Day 44 – His.
Today we visited the Nepalese palace. It was the scene of The
Nepalese royal massacre on 1 June 2001. Basically what happened was this, Dipendra (the
crown prince – and slightly unhinged) had been drinking heavily and had
"misbehaved" with a guest (whatever that means), so dad, King
Birendra, told his son to get lost for a bit. The drunken Dipendra was taken to
his room by his brother Prince Nirajan and cousin Prince Paras.
One hour later, Dipendra returned to the party armed with an
H&K MP5 and an M16 and shot 9 of them to death. During the shooting, Prince
Paras suffered slight injuries and managed to save at least three royals,
including two children, by pulling a sofa over them.
During the attack, Dipendra darted in and out of the room
firing shots each time. His mother, Queen Aishwarya, who came into the room
when the first shots were fired, left quickly, looking for help – or so she
says – to be honest I am sort of with her – if I came into a room and my dead
beat drunken, slightly crazy son was spraying bullets around from an M16 – I would
have ‘gone looking for help’ too.
Dipendra ran amok around the place until his mother
Aishwarya and his brother Nirajan confronted him in the garden of the palace,
where they were both shot dead. Dipendra then staggered to a small bridge over
a stream running through the palace, where he shot himself.
Needless to say most of Nepal was in shock and oddly enough,
despite a ton of evidence, it is widely believed that Dipendra didn’t do it.
Most of the conspiracies centre around the involvement of the Indians. The
world is a curious place.
Well after Dipendra did for most of the family his younger
brother, Gyanendra, came to the throne. Gyanendra's reign was marked by
constitutional turmoil. His predecessor King Birendra had established a
constitutional monarchy in which he delegated policy to a representative
government.

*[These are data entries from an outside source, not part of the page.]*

Cardiolipin Biosynthesis CL(13:0/18:0/i-19:0/25:0) (SMP0195559)

Organism: Homo sapiens
Category: Metabolite Pathway / Metabolic

Summary
Cardiolipin (CL) is an important component of the inner mitochondrial membrane where it constitutes about 20% of the total lipid composition. It is essential for the optimal function of numerous enzymes that are involved in mitochondrial energy metabolism (Wikipedia). Cardiolipin biosynthesis occurs mainly in the mitochondria, but there also exists an alternative synthesis route for CDP-diacylglycerol that takes place in the endoplasmic reticulum. This second route may supplement this pathway. All membrane-localized enzymes are coloured dark green in the image. First, dihydroxyacetone phosphate (or glycerone phosphate) from glycolysis is used by the cytosolic enzyme glycerol-3-phosphate dehydrogenase [NAD(+)] to synthesize sn-glycerol 3-phosphate. Second, the mitochondrial outer membrane enzyme glycerol-3-phosphate acyltransferase esterifies an acyl-group to the sn-1 position of sn-glycerol 3-phosphate to form 1-acyl-sn-glycerol 3-phosphate (lysophosphatidic acid or LPA). Third, the enzyme 1-acyl-sn-glycerol-3-phosphate acyltransferase converts LPA into phosphatidic acid (PA or 1,2-diacyl-sn-glycerol 3-phosphate) by esterifying an acyl-group to the sn-2 position of the glycerol backbone. PA is then transferred to the inner mitochondrial membrane to continue cardiolipin synthesis. Fourth, magnesium-dependent phosphatidate cytidylyltransferase catalyzes the conversion of PA into CDP-diacylglycerol. Fifth, CDP-diacylglycerol--glycerol-3-phosphate 3-phosphatidyltransferase synthesizes phosphatidylglycerophosphate (PGP). Sixth, phosphatidylglycerophosphatase and protein-tyrosine phosphatase dephosphorylates PGP to form phosphatidylglycerol (PG). Last, cardiolipin synthase catalyzes the synthesis of cardiolipin by transferring a phosphatidyl group from a second CDP-diacylglycerol to PG. It requires a divalent metal cation cofactor.

References
PMID 16678169, PMID 21173190, PMID 22409430, PMID 16460752, PMID 24549054, PMID 7772607, PMID 14702039, PMID 17974005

The growing insurgency of the Nepalese Civil War during King
Gyanendra's reign interfered with elections of representatives. After several
delays in elections, King Gyanendra suspended the constitution and assumed
direct authority in February 2005, assuring that it would be a temporary
situation to suppress the Maoist insurgency. In the face of broad opposition,
he restored the previous parliament in April 2006. His reign ended approximately
two years later, when the Nepalese Constituent Assembly declared Nepal a
republic and stripped the King of all titles and duties. Apparently he is still
alive and well and hoping to be king again.
In 2001 the Nepalese performed an exorcism for the spirit of
the only slightly crazy Dipendra and after ousting Gyanendra they opened the
palace up as a sort of shrine/museum.
It’s a large rickety building filled with treasures from the
royals – mostly sets of clothes, photos and gifts from foreign dignitaries and all
to do with the recent royals. The path through the palace museum is clearly
marked and wends its way around from the lowest room to the highest tower –
which is a little unnerving as it goes up some pretty rickety stairs to a fine
view of the city from the topmost point.
After the Palace we went looking for the erotic temple, a replica of the more famous temple by the Bagmati river, supposedly widely noted for the erotic carvings on its
struts which to be honest didn’t seem that pornographic given the internet. There
is an old joke – that if all the pornography was removed from the internet
there would be only one site left – and that would be calling for a return of
pornography. Equally, if they had rebuilt the temple without the carvings i
wonder how many people would come to see it. We walked around it a couple of times until a
guide chased us away with his offers of help.
Having had enough for the day we set off back to the hotel.
Day 44 – Hers.
We have discovered a way to navigate this city – or at least
the routes to the main sights. The ways
you are meant to walk are paved with neat block paving. It has made finding our way around a lot
easier – and removed some of the more unpleasant smells and squalor from our
walks. It has meant, though, that we are
even more removed from the lives of the local people. We really only come across shop owners,
beggars and rickshaw drivers now – everyone wanting to separate us from our
money.
We stopped at a local supermarket on the way back to our
hotel. I have gone off eating anything
we buy except packaged food. We bought
provisions for lunch – some lovely date and fig things, cheese biscuits and coconut
‘crunchies’. It was a very happy picnic –
and I don’t have to worry about how many flies tasted it first....
We spent the afternoon repacking our bags in advance of our
treks - and then chilled, reading and
chatting until dinner. The daily
rainstorm hit just as it was time to go out – so dinner in the hotel it is!